[[ Recorded data, beginning ]]

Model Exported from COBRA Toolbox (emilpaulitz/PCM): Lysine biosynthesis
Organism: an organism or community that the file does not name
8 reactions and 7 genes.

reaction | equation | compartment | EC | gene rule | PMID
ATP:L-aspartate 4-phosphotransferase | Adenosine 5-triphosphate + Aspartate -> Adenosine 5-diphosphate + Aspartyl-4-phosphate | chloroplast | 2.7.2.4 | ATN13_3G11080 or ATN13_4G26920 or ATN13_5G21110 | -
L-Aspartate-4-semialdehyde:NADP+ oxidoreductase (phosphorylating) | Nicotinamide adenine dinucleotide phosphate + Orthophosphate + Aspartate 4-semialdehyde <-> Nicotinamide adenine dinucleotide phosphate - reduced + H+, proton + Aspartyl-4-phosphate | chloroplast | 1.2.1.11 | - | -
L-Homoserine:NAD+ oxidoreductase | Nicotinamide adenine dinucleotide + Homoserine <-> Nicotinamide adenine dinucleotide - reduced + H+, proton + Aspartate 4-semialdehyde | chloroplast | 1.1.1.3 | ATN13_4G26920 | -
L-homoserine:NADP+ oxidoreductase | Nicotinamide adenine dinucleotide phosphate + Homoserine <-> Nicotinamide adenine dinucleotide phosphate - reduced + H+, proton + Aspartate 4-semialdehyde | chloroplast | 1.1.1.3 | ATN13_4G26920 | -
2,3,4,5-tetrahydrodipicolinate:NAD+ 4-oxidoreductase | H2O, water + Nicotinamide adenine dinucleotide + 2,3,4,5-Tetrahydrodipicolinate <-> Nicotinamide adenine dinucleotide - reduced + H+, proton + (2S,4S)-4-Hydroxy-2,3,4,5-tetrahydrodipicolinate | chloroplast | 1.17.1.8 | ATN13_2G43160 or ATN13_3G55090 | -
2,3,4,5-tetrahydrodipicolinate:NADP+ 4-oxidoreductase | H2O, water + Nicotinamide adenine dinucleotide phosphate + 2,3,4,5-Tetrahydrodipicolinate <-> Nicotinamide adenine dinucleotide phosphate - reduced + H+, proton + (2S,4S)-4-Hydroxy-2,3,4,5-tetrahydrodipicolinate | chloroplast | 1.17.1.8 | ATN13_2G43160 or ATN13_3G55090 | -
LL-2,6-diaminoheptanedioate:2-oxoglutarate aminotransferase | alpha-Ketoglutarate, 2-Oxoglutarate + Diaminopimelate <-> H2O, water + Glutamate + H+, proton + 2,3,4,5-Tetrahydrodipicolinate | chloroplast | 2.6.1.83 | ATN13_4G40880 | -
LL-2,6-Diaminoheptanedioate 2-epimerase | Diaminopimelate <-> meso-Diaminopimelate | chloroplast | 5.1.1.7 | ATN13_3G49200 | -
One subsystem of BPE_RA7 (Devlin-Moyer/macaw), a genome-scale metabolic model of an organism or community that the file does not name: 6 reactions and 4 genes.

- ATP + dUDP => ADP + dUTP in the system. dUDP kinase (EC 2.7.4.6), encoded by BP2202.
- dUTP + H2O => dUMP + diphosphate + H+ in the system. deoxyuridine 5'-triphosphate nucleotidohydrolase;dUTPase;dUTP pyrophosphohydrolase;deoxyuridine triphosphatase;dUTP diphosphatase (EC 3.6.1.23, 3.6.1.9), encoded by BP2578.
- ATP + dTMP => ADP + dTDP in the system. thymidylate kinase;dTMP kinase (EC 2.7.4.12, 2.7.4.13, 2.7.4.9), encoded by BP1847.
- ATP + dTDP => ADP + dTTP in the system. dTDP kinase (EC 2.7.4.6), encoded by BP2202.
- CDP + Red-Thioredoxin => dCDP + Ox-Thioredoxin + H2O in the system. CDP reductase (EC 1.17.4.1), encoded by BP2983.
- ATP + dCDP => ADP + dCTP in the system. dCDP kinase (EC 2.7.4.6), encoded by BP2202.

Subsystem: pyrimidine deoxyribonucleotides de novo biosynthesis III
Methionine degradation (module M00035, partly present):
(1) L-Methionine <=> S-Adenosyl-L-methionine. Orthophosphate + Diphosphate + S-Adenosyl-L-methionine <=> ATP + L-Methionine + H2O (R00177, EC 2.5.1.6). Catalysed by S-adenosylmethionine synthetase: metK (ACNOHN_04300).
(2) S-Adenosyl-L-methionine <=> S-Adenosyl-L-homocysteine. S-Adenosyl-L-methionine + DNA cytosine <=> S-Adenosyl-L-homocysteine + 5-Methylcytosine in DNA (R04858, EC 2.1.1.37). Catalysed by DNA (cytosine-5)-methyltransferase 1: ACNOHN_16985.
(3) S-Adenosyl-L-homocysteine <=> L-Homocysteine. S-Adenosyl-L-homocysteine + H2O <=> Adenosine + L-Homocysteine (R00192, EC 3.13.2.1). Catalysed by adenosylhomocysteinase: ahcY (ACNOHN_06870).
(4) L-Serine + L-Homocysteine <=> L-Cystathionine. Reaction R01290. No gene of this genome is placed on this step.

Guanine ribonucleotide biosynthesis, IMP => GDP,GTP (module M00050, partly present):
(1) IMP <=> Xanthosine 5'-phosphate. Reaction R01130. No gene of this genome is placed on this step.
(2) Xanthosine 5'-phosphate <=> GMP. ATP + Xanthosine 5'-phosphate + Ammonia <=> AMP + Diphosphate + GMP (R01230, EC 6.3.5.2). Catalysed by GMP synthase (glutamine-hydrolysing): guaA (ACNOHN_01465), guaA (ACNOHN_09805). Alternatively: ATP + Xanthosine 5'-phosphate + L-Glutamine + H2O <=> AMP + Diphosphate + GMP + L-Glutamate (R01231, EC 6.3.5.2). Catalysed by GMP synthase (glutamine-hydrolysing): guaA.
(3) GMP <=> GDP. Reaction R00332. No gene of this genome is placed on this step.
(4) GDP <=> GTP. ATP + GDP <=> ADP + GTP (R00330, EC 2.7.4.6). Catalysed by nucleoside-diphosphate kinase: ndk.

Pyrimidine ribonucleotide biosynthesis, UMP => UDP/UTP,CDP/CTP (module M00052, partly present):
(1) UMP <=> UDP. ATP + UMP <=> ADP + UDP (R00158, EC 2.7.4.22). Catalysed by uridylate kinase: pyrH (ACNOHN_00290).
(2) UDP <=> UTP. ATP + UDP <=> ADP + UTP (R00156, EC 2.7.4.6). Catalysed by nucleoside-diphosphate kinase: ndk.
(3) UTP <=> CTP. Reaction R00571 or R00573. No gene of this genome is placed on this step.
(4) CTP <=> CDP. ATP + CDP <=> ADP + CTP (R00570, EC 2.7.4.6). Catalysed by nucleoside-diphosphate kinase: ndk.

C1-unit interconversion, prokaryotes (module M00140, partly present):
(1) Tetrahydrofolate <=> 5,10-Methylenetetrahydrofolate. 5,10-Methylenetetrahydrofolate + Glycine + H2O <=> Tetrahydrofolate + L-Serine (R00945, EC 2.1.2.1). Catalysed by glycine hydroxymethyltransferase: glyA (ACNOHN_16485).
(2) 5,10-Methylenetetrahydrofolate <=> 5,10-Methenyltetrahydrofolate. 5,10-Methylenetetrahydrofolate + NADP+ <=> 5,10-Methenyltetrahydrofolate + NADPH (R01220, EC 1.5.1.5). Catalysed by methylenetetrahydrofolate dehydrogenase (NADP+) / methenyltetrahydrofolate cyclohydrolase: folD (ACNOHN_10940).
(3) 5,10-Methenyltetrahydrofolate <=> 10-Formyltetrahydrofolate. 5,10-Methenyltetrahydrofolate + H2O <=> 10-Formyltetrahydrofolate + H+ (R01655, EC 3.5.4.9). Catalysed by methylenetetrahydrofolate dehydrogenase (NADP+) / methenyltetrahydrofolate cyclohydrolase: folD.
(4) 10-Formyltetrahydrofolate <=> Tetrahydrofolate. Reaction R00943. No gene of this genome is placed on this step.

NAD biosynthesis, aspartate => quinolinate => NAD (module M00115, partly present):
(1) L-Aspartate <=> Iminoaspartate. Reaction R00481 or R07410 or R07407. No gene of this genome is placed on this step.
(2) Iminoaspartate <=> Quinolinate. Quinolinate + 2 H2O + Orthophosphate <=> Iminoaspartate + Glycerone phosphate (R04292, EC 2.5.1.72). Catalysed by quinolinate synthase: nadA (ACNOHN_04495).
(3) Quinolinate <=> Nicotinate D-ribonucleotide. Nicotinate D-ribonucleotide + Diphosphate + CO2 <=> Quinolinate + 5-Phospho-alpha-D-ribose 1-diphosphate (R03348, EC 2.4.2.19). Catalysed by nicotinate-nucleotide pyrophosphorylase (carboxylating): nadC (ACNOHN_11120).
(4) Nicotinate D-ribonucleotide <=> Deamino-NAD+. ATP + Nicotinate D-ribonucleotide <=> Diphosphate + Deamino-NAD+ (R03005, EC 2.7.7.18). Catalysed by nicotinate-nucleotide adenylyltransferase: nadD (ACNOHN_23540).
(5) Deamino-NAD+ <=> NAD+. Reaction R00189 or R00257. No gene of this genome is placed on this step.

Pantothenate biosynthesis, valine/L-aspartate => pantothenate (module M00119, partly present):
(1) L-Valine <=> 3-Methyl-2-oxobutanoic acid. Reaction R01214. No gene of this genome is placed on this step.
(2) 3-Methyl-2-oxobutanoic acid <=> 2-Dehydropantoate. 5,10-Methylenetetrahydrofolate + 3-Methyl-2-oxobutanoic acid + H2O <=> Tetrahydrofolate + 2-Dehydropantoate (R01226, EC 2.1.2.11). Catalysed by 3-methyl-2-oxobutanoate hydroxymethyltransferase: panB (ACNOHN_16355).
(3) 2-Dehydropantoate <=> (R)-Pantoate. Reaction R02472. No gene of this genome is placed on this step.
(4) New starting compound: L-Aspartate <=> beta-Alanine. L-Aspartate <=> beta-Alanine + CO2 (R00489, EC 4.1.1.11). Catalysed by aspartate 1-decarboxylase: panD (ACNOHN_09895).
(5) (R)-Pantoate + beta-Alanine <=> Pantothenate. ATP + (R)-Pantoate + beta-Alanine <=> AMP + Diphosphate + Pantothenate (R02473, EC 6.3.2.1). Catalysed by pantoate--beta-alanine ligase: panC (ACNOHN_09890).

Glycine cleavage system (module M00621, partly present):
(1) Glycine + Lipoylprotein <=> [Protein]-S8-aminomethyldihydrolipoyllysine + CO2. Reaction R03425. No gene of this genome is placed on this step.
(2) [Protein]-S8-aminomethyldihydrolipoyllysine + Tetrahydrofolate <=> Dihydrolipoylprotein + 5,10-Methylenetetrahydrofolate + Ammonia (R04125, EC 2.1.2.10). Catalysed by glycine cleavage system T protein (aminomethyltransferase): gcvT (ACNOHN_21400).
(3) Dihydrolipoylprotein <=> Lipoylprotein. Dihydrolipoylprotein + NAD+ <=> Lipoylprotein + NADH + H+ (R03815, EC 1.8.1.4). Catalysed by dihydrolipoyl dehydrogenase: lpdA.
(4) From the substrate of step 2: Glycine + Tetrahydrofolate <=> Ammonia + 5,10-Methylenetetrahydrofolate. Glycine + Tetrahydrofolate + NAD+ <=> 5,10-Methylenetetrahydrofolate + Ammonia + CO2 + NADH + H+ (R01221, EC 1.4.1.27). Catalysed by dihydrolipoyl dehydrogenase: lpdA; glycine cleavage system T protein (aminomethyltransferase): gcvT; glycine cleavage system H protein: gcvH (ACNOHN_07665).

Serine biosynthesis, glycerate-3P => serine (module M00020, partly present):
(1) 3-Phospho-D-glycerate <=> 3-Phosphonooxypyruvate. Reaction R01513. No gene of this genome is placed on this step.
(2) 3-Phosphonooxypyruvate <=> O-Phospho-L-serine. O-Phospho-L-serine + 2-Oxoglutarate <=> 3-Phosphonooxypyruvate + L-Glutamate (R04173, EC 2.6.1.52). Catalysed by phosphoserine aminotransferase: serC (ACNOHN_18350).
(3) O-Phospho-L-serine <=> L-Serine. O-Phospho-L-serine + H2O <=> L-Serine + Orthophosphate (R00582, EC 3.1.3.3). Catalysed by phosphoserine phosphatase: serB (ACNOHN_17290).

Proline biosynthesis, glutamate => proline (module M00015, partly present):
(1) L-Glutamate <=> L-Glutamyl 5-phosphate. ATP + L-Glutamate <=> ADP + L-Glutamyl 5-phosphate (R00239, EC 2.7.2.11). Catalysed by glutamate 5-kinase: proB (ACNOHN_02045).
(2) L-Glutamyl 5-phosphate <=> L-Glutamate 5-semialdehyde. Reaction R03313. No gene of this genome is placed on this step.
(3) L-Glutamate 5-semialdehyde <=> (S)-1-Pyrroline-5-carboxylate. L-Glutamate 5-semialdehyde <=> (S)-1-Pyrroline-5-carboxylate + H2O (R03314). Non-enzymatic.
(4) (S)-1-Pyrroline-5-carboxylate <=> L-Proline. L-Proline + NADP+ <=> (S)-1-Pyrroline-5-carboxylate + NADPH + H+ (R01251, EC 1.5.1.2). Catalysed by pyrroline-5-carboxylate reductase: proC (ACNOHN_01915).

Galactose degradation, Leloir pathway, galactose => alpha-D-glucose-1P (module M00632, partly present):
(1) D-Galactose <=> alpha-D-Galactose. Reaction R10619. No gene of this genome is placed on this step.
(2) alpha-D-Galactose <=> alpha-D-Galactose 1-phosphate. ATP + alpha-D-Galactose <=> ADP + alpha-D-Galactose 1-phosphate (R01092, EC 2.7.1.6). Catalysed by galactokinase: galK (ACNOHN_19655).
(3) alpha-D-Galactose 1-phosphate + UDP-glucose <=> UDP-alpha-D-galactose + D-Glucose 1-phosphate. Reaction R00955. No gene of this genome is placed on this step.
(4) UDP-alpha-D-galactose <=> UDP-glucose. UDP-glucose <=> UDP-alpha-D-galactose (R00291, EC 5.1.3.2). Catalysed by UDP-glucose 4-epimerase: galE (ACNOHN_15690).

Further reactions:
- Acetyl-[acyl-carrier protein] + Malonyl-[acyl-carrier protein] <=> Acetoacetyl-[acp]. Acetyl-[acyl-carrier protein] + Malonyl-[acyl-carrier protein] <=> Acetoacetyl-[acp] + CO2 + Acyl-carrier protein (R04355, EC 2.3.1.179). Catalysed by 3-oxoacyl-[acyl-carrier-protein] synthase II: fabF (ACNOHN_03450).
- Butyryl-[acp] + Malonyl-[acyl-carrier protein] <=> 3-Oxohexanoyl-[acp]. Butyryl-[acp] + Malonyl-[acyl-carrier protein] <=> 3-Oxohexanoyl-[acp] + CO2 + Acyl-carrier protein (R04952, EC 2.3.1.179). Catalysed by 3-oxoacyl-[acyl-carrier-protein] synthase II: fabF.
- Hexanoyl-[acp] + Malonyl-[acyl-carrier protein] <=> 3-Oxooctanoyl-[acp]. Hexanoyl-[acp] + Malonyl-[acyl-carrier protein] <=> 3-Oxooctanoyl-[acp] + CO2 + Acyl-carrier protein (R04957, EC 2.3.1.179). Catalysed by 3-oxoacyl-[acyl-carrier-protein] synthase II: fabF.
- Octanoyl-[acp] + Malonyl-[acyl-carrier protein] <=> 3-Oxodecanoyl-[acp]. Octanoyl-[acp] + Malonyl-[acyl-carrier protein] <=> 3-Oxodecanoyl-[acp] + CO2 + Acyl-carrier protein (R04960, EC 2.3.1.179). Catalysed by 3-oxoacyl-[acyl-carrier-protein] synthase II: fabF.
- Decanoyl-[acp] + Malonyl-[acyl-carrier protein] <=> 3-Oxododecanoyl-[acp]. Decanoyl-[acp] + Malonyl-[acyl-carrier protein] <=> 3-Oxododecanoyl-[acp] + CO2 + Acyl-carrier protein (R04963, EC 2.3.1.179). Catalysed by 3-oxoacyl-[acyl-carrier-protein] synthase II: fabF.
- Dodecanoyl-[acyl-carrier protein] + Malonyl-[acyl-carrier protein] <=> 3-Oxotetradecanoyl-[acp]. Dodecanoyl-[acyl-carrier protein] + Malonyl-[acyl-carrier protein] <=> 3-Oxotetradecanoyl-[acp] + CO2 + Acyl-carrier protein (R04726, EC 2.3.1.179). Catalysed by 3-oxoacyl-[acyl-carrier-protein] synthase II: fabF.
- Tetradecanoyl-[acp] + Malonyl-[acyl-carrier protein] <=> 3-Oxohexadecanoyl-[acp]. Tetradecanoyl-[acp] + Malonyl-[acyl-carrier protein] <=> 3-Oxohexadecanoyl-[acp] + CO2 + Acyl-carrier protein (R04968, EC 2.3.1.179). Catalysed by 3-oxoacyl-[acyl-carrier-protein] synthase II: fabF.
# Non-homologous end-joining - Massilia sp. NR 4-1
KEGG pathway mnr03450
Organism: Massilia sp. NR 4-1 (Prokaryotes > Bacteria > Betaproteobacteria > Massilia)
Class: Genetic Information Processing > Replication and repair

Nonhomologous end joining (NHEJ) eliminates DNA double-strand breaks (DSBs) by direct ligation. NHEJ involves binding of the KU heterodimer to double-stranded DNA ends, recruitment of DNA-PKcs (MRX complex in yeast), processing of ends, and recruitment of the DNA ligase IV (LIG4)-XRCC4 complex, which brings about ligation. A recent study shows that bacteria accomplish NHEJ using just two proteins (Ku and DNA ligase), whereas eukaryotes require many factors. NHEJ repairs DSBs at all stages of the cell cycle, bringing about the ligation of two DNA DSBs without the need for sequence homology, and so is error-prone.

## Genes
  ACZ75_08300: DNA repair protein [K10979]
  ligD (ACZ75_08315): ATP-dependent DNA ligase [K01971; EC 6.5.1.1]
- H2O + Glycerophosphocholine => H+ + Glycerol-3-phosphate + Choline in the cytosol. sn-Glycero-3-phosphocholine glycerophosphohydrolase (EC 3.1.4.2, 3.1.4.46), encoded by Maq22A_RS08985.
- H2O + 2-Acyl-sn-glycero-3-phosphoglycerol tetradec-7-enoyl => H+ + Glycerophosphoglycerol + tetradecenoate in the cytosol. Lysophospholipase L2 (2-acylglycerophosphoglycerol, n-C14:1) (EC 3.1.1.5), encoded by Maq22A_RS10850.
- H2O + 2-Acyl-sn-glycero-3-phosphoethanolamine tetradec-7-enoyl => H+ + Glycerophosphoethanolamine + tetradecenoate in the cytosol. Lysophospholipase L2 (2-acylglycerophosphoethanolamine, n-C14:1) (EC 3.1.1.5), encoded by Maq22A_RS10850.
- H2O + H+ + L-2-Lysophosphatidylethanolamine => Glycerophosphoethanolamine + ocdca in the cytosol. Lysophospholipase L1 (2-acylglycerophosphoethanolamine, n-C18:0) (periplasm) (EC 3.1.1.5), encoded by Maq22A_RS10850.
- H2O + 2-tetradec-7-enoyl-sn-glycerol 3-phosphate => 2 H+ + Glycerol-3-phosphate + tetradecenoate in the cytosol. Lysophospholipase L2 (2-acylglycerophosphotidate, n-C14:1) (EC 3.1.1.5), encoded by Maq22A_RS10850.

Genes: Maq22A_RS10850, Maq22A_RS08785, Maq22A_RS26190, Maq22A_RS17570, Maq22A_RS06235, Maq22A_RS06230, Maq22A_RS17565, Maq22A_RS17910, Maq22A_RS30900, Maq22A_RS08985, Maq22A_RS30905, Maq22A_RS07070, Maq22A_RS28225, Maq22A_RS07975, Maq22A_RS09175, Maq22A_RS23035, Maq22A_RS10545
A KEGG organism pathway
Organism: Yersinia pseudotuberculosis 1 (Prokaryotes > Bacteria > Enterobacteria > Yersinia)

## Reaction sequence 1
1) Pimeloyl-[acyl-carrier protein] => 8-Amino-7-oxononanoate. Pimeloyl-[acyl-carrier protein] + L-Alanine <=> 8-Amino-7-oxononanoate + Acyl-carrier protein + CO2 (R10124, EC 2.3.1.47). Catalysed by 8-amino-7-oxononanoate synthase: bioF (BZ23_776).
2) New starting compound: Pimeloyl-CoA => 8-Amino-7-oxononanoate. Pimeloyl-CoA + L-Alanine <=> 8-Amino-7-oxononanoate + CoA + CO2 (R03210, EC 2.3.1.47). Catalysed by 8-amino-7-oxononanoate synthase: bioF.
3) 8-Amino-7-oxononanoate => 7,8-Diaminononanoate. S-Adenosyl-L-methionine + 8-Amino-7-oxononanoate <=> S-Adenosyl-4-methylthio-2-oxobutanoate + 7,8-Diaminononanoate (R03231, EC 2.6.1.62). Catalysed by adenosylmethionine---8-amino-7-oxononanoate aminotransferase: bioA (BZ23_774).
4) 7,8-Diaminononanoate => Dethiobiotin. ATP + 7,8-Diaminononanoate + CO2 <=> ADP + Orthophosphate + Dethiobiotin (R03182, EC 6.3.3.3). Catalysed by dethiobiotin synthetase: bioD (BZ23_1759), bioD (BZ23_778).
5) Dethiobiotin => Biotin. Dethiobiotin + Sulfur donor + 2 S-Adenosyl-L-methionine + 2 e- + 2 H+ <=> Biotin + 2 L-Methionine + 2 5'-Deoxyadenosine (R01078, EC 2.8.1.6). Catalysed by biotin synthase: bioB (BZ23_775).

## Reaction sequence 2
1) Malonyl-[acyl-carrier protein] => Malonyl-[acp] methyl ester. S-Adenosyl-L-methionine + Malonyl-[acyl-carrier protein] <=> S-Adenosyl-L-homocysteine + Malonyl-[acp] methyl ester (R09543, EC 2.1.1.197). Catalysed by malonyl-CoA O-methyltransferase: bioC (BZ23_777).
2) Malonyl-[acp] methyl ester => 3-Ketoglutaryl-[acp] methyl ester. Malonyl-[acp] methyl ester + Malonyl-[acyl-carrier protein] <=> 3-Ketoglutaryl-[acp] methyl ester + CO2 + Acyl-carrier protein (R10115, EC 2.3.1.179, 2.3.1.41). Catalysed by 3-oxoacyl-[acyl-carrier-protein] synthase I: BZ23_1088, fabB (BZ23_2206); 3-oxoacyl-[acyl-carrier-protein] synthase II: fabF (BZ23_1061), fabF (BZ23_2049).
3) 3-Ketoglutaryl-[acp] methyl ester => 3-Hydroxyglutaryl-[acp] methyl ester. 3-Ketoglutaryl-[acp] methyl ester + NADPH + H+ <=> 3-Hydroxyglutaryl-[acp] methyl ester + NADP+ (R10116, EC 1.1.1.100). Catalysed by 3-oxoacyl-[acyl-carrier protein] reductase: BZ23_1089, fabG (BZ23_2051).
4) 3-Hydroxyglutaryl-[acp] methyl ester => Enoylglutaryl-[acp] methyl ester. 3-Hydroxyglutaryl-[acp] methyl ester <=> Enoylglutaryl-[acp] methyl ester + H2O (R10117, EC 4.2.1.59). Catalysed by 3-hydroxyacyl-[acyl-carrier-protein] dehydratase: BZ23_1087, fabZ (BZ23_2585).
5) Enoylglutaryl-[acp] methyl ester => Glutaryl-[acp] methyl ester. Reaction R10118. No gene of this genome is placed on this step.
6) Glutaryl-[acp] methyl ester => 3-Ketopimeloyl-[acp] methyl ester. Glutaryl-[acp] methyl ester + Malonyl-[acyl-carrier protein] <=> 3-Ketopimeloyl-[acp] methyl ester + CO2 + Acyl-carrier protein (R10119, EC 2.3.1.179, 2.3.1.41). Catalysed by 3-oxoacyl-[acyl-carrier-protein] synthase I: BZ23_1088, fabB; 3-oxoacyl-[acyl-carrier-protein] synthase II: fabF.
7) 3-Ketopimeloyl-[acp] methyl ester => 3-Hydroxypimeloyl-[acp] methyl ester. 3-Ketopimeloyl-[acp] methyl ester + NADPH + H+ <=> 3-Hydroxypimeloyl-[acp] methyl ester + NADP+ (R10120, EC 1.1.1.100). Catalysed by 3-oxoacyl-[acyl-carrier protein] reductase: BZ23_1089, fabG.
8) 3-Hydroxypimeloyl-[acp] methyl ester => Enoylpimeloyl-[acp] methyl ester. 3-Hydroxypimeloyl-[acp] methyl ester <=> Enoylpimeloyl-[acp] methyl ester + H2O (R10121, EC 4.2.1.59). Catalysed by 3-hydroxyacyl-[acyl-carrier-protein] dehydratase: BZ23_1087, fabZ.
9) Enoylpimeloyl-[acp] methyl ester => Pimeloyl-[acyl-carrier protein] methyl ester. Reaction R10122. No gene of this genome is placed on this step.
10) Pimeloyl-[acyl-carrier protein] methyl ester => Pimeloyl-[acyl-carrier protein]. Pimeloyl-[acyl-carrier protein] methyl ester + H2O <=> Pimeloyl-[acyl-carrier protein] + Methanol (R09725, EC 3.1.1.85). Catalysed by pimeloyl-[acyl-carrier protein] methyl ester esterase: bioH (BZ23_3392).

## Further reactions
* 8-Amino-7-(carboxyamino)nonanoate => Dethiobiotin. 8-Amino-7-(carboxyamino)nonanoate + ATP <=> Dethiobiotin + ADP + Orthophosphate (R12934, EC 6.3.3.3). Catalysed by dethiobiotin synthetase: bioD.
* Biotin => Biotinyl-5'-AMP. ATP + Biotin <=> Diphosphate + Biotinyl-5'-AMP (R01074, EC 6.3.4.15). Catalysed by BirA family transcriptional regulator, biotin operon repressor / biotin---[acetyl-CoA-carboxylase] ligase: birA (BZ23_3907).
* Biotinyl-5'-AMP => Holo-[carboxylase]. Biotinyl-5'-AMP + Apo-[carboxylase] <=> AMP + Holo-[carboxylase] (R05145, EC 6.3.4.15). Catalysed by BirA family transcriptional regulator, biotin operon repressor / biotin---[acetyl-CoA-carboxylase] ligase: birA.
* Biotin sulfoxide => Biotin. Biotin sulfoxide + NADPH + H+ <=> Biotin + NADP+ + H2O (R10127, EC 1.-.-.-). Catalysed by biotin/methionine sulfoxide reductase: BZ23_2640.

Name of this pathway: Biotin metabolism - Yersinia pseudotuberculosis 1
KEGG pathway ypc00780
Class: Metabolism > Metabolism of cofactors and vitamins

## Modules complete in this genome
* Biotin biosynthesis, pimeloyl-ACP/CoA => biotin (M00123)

[[ Recorded data, end ]]

**Task description**
Reproduce exactly the lines of the records above from the one with "- dUTP + H2O" to the one with "Methionine degradation (module", both included, and leave out everything else.

**Exercise response**
- dUTP + H2O => dUMP + diphosphate + H+ in the system. deoxyuridine 5'-triphosphate nucleotidohydrolase;dUTPase;dUTP pyrophosphohydrolase;deoxyuridine triphosphatase;dUTP diphosphatase (EC 3.6.1.23, 3.6.1.9), encoded by BP2578.
- ATP + dTMP => ADP + dTDP in the system. thymidylate kinase;dTMP kinase (EC 2.7.4.12, 2.7.4.13, 2.7.4.9), encoded by BP1847.
- ATP + dTDP => ADP + dTTP in the system. dTDP kinase (EC 2.7.4.6), encoded by BP2202.
- CDP + Red-Thioredoxin => dCDP + Ox-Thioredoxin + H2O in the system. CDP reductase (EC 1.17.4.1), encoded by BP2983.
- ATP + dCDP => ADP + dCTP in the system. dCDP kinase (EC 2.7.4.6), encoded by BP2202.

Subsystem: pyrimidine deoxyribonucleotides de novo biosynthesis III
Methionine degradation (module M00035, partly present):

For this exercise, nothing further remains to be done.